An early warning system
This kind of digital phenotyping has already proved successful. Brownstein has built public health "surveillance" tools such as HealthMap, which launched in 2006. It is a patient-facing public health system that he co-created, and it uses internet data such as aggregated news stories, blog posts, government websites and social data for "disease outbreak monitoring and real-time surveillance of emerging public health trends," according to its website.
"It's a global tracking system that basically ties as many data sources as we can get access to across hundreds of thousands of websites and 15 different languages," Brownstein said. In 2014, HealthMap picked up on the deadly Ebola outbreak in West Africa a week before an official announcement was made. The early warning signal came from a news story of a "mystery hemorrhagic fever" killing eight in Guinea.
And, as the years tick by, social media data and internet data are helping produce more robust digital phenotypes. Brownstein and his team are monitoring traffic data of, for example, spikes in Wikipedia's influenza page to gauge the state of global health. They're also looking at sites such as OpenTable -- reservation cancellations could be a signal of a potential influenza outbreak -- and Yelp, which crowdsources reviews of businesses and restaurants. "I'm not sure if people know this, but 10% of Yelp reviews are food-poisoning-related," he said.

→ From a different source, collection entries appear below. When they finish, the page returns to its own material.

One subsystem of Gut microbiome atlas model msp_0429, a genome-scale metabolic model of Alistipes timonensis (metagenomic species pangenome msp_0429): 47 reactions.
The model file names no subsystems; reactions are grouped by the subsystem or pathway that their identifiers have in BiGG, VMH, KEGG or MetaCyc.

1. Acetyl-CoA:carbon-dioxide ligase (ADP-forming), EC 6.4.1.2
   ATP + Acetyl-CoA + H2CO3 ⇌ ADP + Phosphate + H+ + Malonyl-CoA  (cytosol)

2. malonyl-ACP:[acyl-carrier-protein] transferase, EC 2.3.1.0, 2.3.1.39, 2.3.1.85, 2.3.1.86
   Malonyl-CoA + ACP ⇌ CoA + Malonyl-acyl-carrierprotein-  (cytosol)

3. Octanoyl-[acyl-carrier protein]:malonyl-[acyl-carrier-protein], EC 2.3.1.41, 2.3.1.85, 2.3.1.86, 2.3.1.179, 2.3.1.180
   H+ + Octanoyl-ACP + Malonyl-acyl-carrierprotein- → CO2 + 3-oxodecanoyl-acp + ACP  (cytosol)

4. (3R)-3-Hydroxydecanoyl-[acyl-carrier-protein]:NADP+ oxidoreductase, EC 1.1.1.100, 2.3.1.85, 2.3.1.86
   NADPH + H+ + 3-oxodecanoyl-acp → NADP + (R)-3-Hydroxydecanoyl-[acyl-carrier protein]  (cytosol)

5. (3R)-3-Hydroxybutanoyl-[acyl-carrier-protein] hydro-lyase, EC 2.3.1.85, 2.3.1.86, 4.2.1.58, 4.2.1.60, 4.2.1.61
   (R)-3-Hydroxydecanoyl-[acyl-carrier protein] ⇌ H2O + (2E)-Decenoyl-[acp]  (cytosol)

6. Decanoyl-[acyl-carrier protein]:malonyl-CoA, EC 1.3.1.9, 2.3.1.86
   NADH + H+ + (2E)-Decenoyl-[acp] → NAD + Decanoyl-ACP  (cytosol)

7. Decanoyl-[acyl-carrier protein]:malonyl-[acyl-carrier-protein], EC 2.3.1.41, 2.3.1.85, 2.3.1.86, 2.3.1.179, 2.3.1.180
   H+ + Decanoyl-ACP + Malonyl-acyl-carrierprotein- → CO2 + 3-oxododecanoyl-acp + ACP  (cytosol)

8. (3R)-3-Hydroxydodecanoyl-[acyl-carrier-protein]:NADP+ oxidoreductase, EC 1.1.1.100, 2.3.1.85, 2.3.1.86
   NADPH + H+ + 3-oxododecanoyl-acp → NADP + D-3-Hydroxydodecanoyl-[acp]  (cytosol)

9. (3R)-3-Hydroxybutanoyl-[acyl-carrier-protein] hydro-lyase, EC 2.3.1.85, 2.3.1.86, 4.2.1.58, 4.2.1.60, 4.2.1.61
   D-3-Hydroxydodecanoyl-[acp] ⇌ H2O + (2E)-Dodecenoyl-[acp]  (cytosol)

10. Dodecanoyl-[acyl-carrier protein]:malonyl-CoA, EC 1.3.1.9, 2.3.1.86
   NADH + H+ + (2E)-Dodecenoyl-[acp] → NAD + Dodecanoyl-ACP  (cytosol)

11. dodecanoyl-[acyl-carrier-protein]:malonyl-[acyl-carrier-protein], EC 2.3.1.41, 2.3.1.85, 2.3.1.86, 2.3.1.179, 2.3.1.180
   H+ + Dodecanoyl-ACP + Malonyl-acyl-carrierprotein- → CO2 + 3-oxotetradecanoyl-acp + ACP  (cytosol)

12. (3R)-3-Hydroxytetradecanoyl-[acyl-carrier-protein]:NADP+, EC 1.1.1.100, 2.3.1.85, 2.3.1.86
   NADPH + H+ + 3-oxotetradecanoyl-acp → NADP + HMA  (cytosol)

13. (3R)-3-Hydroxypalmitoyl-[acyl-carrier-protein] hydro-lyase, EC 2.3.1.85, 2.3.1.86, 4.2.1.61
   HMA ⇌ H2O + (2E)-Tetradecenoyl-[acp]  (cytosol)

14. Tetradecanoyl-[acyl-carrier protein]:malonyl-CoA, EC 1.3.1.9, 2.3.1.86
   NADH + H+ + (2E)-Tetradecenoyl-[acp] → NAD + Myristoyl-ACP  (cytosol)

15. Tetradecanoyl-[acyl-carrier protein]:malonyl-[acyl-carrier-protein], EC 2.3.1.41, 2.3.1.85, 2.3.1.86, 2.3.1.179, 2.3.1.180
   H+ + Myristoyl-ACP + Malonyl-acyl-carrierprotein- → CO2 + 3-oxohexadecanoyl-acp + ACP  (cytosol)

16. (3R)-3-Hydroxypalmitoyl-[acyl-carrier-protein]:NADP+ oxidoreductase, EC 1.1.1.100, 2.3.1.85, 2.3.1.86
   NADPH + H+ + 3-oxohexadecanoyl-acp → NADP + R-3-hydroxypalmitoyl-acyl-carrierprotein-  (cytosol)

17. (3R)-3-Hydroxypalmitoyl-[acyl-carrier-protein] hydro-lyase, EC 2.3.1.85, 2.3.1.86, 4.2.1.61
   R-3-hydroxypalmitoyl-acyl-carrierprotein- ⇌ H2O + (2E)-Hexadecenoyl-[acp]  (cytosol)

18. Hexadecanoyl-[acyl-carrier protein]:malonyl-CoA, EC 1.3.1.9, 2.3.1.86
   NADH + H+ + (2E)-Hexadecenoyl-[acp] → NAD + hexadecanoyl-acp  (cytosol)

19. Oleoyl-[acyl-carrier-protein] hydrolase, EC 2.3.1.85, 3.1.2.14
   H2O + hexadecanoyl-acp → H+ + Palmitate + ACP  (cytosol)

20. Palmitate:CoA ligase (AMP-forming), EC 6.2.1.3
   ATP + CoA + H+ + Palmitate → PPi + AMP + Palmitoyl-CoA  (cytosol)

21. Hexadecanoyl-[acyl-carrier protein:malonyl-CoA, EC 1.3.1.10, 2.3.1.85
   NADPH + H+ + (2E)-Hexadecenoyl-[acp] → NADP + hexadecanoyl-acp  (cytosol)

22. fatty-acyl-ACP hydrolase, EC 3.1.2.14
   H2O + Myristoyl-ACP → H+ + Myristic acid + ACP  (cytosol)

23. Tetradecanoyl-[acyl-carrier protein]:malonyl-CoA, EC 1.3.1.10, 2.3.1.85
   NADPH + H+ + (2E)-Tetradecenoyl-[acp] → NADP + Myristoyl-ACP  (cytosol)

24. Dodecanoyl-[acyl-carrier-protein] hydrolase, EC 3.1.2.21, 3.1.2.14
   H2O + Dodecanoyl-ACP → H+ + ddca + ACP  (cytosol)

25. Dodecanoyl-[acyl-carrier protein]: malonyl-CoA, EC 1.3.1.10, 2.3.1.85
   NADPH + H+ + (2E)-Dodecenoyl-[acp] → NADP + Dodecanoyl-ACP  (cytosol)

26. fatty-acyl-ACP hydrolase, EC 3.1.2.14, 3.1.2.-
   H2O + Decanoyl-ACP → H+ + Decanoate + ACP  (cytosol)

27. Decanoyl-[acyl-carrier protein]:malonyl-CoA, EC 1.3.1.10, 2.3.1.85
   NADPH + H+ + (2E)-Decenoyl-[acp] → NADP + Decanoyl-ACP  (cytosol)

28. butyryl-[acyl-carrier protein]:malonyl-[acyl-carrier-protein], EC 2.3.1.41, 2.3.1.85, 2.3.1.86, 2.3.1.179, 2.3.1.180
   H+ + Butyryl-ACP + Malonyl-acyl-carrierprotein- → CO2 + 3-Oxohexanoyl-[acp] + ACP  (cytosol)

29. (3R)-3-Hydroxyhexanoyl-[acyl-carrier-protein]:NADP+ oxidoreductase, EC 1.1.1.100, 2.3.1.85, 2.3.1.86
   NADPH + H+ + 3-Oxohexanoyl-[acp] → NADP + D-3-Hydroxyhexanoyl-[acp]  (cytosol)

30. (3R)-3-Hydroxybutanoyl-[acyl-carrier-protein] hydro-lyase, EC 2.3.1.85, 2.3.1.86, 4.2.1.58
   D-3-Hydroxyhexanoyl-[acp] ⇌ H2O + (2E)-Hexenoyl-[acp]  (cytosol)

31. Hexanoyl-[acyl-carrier protein]:malonyl-CoA, EC 1.3.1.9, 2.3.1.86
   NADH + H+ + (2E)-Hexenoyl-[acp] → NAD + Hexanoyl-ACP  (cytosol)

32. hexanoyl-[acyl-carrier protein]:malonyl-[acyl-carrier-protein], EC 2.3.1.41, 2.3.1.85, 2.3.1.86, 2.3.1.179, 2.3.1.180
   H+ + Hexanoyl-ACP + Malonyl-acyl-carrierprotein- → CO2 + 3-oxooctanoyl-acp + ACP  (cytosol)

33. (3R)-3-Hydroxyoctanoyl-[acyl-carrier-protein]:NADP+ oxidoreductase, EC 1.1.1.100, 2.3.1.85, 2.3.1.86
   NADPH + H+ + 3-oxooctanoyl-acp → NADP + (R)-3-Hydroxyoctanoyl-[acyl-carrier protein]  (cytosol)

34. (3R)-3-Hydroxybutanoyl-[acyl-carrier-protein] hydro-lyase, EC 2.3.1.85, 2.3.1.86, 4.2.1.58, 4.2.1.59, 4.2.1.61
   (R)-3-Hydroxyoctanoyl-[acyl-carrier protein] ⇌ H2O + (2E)-Octenoyl-[acp]  (cytosol)

35. Octanoyl-[acyl-carrier protein]:malonyl-CoA, EC 1.3.1.9, 2.3.1.86
   NADH + H+ + (2E)-Octenoyl-[acp] → NAD + Octanoyl-ACP  (cytosol)

36. fatty-acyl-ACP hydrolase, EC 3.1.2.14, 3.1.2.-
   H2O + Octanoyl-ACP → H+ + octanoate + ACP  (cytosol)

37. Octanoyl-[acyl-carrier protein]:malonyl-CoA, EC 1.3.1.10, 2.3.1.85
   NADPH + H+ + (2E)-Octenoyl-[acp] → NADP + Octanoyl-ACP  (cytosol)

38. Hexanoyl-[acyl-carrier protein]:oxoacyl- and enoyl-reducing and, EC 1.3.1.10, 2.3.1.85
   NADPH + H+ + (2E)-Hexenoyl-[acp] → NADP + Hexanoyl-ACP  (cytosol)

39. Acyl-[acyl-carrier-protein]:malonyl-[acyl-carrier-protein], EC 2.3.1.41, 2.3.1.85, 2.3.1.86, 2.3.1.179, 2.3.1.180
   H+ + Malonyl-acyl-carrierprotein- + Acetyl-ACP → CO2 + Acetoacetyl-ACP + ACP  (cytosol)

40. (3R)-3-Hydroxybutanoyl-[acyl-carrier protein]:NADP+ oxidoreductase, EC 1.1.1.100, 2.3.1.85, 2.3.1.86
   NADP + (R)-3-Hydroxybutanoyl-[acyl-carrier protein] ⇌ NADPH + H+ + Acetoacetyl-ACP  (cytosol)

41. (3R)-3-Hydroxybutanoyl-[acyl-carrier-protein] hydro-lyase, EC 4.2.1.58
   (R)-3-Hydroxybutanoyl-[acyl-carrier protein] ⇌ H2O + But-2-enoyl-[acyl-carrier protein]  (cytosol)

42. Butyryl-[acyl-carrier protein]:malonyl-CoA, EC 1.3.1.9, 2.3.1.86
   NADH + H+ + But-2-enoyl-[acyl-carrier protein] → NAD + Butyryl-ACP  (cytosol)

43. Butyryl-[acyl-carrier protein]:malonyl-CoA, EC 1.3.1.10
   NADPH + H+ + But-2-enoyl-[acyl-carrier protein] → NADP + Butyryl-ACP  (cytosol)

44. Oleoyl-[acyl-carrier-protein] hydrolase, EC 3.1.2.14
   H2O + Octadecenoyl-ACP → H+ + Oleate + ACP  (cytosol)

45. 3oxoacyl-acp reductase (c18:0), EC 1.1.1.100
   NADPH + H+ + 3-Oxostearoyl-[acp] → NADP + 3-Hydroxystearoyl-[acp]  (cytosol)

46. rxn07579, EC 1.3.1.-
   NADH + H+ + (2E)-Octadecenoyl-[acp] → NAD + Stearoyl-[acyl-carrier protein]  (cytosol)

47. fatty-acyl-ACP hydrolase, EC 3.1.2.14
   H2O + Octadecanoyl-ACP → H+ + ocdca + ACP  (cytosol)

Subsystem: Fatty acid biosynthesis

In fact, reviewers often mention specific ingredients they believe caused the disease. When Brownstein and his team shared that information with the Centers for Disease Control and Prevention (CDC), the agency was incredulous, he said. After doing its own analysis, the CDC found that the reviewers were surprisingly accurate.
"From our perspective, the consumer, the patient is much smarter than we give them credit for," Brownstein said.